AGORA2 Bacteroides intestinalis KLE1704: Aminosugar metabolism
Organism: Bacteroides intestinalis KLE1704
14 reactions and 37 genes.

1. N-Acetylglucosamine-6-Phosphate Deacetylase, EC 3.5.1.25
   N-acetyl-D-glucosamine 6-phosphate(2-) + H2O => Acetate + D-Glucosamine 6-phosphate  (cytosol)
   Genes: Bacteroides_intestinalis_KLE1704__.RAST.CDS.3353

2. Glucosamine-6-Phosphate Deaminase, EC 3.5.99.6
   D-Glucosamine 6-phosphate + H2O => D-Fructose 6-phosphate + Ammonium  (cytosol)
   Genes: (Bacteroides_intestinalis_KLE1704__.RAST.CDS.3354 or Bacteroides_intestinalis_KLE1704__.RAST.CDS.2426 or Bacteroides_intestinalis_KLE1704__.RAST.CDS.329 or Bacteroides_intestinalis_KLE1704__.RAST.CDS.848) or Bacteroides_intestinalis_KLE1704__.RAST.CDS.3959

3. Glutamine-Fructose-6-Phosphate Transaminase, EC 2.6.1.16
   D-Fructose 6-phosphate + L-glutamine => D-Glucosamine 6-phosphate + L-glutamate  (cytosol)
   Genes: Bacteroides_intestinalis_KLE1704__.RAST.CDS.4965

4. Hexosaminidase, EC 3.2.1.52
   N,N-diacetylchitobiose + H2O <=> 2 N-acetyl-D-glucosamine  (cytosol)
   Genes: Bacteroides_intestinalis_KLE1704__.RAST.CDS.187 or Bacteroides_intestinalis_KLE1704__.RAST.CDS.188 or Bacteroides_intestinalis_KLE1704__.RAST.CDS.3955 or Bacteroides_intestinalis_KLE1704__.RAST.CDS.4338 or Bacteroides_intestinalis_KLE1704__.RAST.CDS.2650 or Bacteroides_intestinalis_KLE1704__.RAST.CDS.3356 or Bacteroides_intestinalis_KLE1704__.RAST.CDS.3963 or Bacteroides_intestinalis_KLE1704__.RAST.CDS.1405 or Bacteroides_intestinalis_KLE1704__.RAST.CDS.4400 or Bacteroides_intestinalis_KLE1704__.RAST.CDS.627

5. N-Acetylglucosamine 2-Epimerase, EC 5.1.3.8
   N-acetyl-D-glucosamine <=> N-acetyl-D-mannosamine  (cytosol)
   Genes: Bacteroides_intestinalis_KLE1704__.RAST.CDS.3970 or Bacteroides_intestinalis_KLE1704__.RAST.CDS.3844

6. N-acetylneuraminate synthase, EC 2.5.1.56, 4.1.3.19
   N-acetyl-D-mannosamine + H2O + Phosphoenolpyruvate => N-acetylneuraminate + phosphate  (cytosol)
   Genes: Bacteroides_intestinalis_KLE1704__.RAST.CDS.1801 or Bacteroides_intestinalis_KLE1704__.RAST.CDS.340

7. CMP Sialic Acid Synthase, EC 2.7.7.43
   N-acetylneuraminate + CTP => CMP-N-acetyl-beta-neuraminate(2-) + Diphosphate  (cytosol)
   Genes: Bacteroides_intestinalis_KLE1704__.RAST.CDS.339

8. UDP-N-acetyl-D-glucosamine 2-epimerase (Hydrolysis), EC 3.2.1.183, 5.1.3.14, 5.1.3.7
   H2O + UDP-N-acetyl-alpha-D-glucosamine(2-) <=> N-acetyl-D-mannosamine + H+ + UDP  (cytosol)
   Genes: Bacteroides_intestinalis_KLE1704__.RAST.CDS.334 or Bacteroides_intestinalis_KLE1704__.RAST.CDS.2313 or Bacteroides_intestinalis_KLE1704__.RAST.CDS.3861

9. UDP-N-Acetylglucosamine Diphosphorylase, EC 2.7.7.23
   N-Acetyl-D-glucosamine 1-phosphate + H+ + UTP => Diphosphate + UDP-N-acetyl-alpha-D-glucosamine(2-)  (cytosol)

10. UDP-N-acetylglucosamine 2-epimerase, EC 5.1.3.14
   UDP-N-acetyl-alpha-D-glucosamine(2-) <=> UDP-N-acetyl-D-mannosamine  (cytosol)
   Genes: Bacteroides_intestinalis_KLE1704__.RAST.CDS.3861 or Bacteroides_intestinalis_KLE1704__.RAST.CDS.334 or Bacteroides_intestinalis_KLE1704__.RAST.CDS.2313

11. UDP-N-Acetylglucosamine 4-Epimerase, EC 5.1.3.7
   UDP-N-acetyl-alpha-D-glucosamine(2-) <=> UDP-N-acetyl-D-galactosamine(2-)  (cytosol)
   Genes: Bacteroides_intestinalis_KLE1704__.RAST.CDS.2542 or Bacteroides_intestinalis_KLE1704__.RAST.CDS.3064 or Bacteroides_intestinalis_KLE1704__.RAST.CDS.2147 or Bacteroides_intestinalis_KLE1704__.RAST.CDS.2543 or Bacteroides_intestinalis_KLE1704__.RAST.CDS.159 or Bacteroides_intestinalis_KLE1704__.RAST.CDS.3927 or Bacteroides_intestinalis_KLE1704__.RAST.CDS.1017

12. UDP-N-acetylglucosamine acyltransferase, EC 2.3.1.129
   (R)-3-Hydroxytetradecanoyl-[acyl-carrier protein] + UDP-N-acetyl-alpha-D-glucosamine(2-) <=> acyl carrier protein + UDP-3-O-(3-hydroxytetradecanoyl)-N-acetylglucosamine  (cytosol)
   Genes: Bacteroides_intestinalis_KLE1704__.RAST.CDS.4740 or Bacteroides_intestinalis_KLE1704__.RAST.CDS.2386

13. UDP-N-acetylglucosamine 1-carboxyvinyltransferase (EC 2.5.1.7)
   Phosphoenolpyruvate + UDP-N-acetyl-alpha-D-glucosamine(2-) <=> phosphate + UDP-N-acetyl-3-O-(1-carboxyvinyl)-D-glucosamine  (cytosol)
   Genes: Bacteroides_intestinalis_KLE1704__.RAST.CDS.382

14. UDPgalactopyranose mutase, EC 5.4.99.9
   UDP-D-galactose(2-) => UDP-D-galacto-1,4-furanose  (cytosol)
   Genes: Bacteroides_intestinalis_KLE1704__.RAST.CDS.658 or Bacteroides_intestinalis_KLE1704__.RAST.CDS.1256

----------------

# Work to be completed
Taking the listing above as the source, transcribe only the lines starting at the line with "Genes: Bacteroides_intestinalis_KLE1704__.RAST.CDS.4965" and going through the line with "N-acetyl-D-glucosamine <=> N-acetyl-D-mannosamine", unaltered and with both ends included.

# Problem solution
   Genes: Bacteroides_intestinalis_KLE1704__.RAST.CDS.4965

4. Hexosaminidase, EC 3.2.1.52
   N,N-diacetylchitobiose + H2O <=> 2 N-acetyl-D-glucosamine  (cytosol)
   Genes: Bacteroides_intestinalis_KLE1704__.RAST.CDS.187 or Bacteroides_intestinalis_KLE1704__.RAST.CDS.188 or Bacteroides_intestinalis_KLE1704__.RAST.CDS.3955 or Bacteroides_intestinalis_KLE1704__.RAST.CDS.4338 or Bacteroides_intestinalis_KLE1704__.RAST.CDS.2650 or Bacteroides_intestinalis_KLE1704__.RAST.CDS.3356 or Bacteroides_intestinalis_KLE1704__.RAST.CDS.3963 or Bacteroides_intestinalis_KLE1704__.RAST.CDS.1405 or Bacteroides_intestinalis_KLE1704__.RAST.CDS.4400 or Bacteroides_intestinalis_KLE1704__.RAST.CDS.627

5. N-Acetylglucosamine 2-Epimerase, EC 5.1.3.8
   N-acetyl-D-glucosamine <=> N-acetyl-D-mannosamine  (cytosol)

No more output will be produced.